## [INFORMATION PROVIDED]
· · · ·
Osmoregulated periplasmic glucan (OPG) biosynthesis in Thiorhodococcus minor

Class: Glycan metabolism. Proteins placed by automatic annotation (unreviewed entries).

Other members. Genes: G3446_09360 (A0A6M0JYD8)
· · · ·
Copy each line of the data exactly, please.

## [ANSWER]
Osmoregulated periplasmic glucan (OPG) biosynthesis in Thiorhodococcus minor

Class: Glycan metabolism. Proteins placed by automatic annotation (unreviewed entries).

Other members. Genes: G3446_09360 (A0A6M0JYD8)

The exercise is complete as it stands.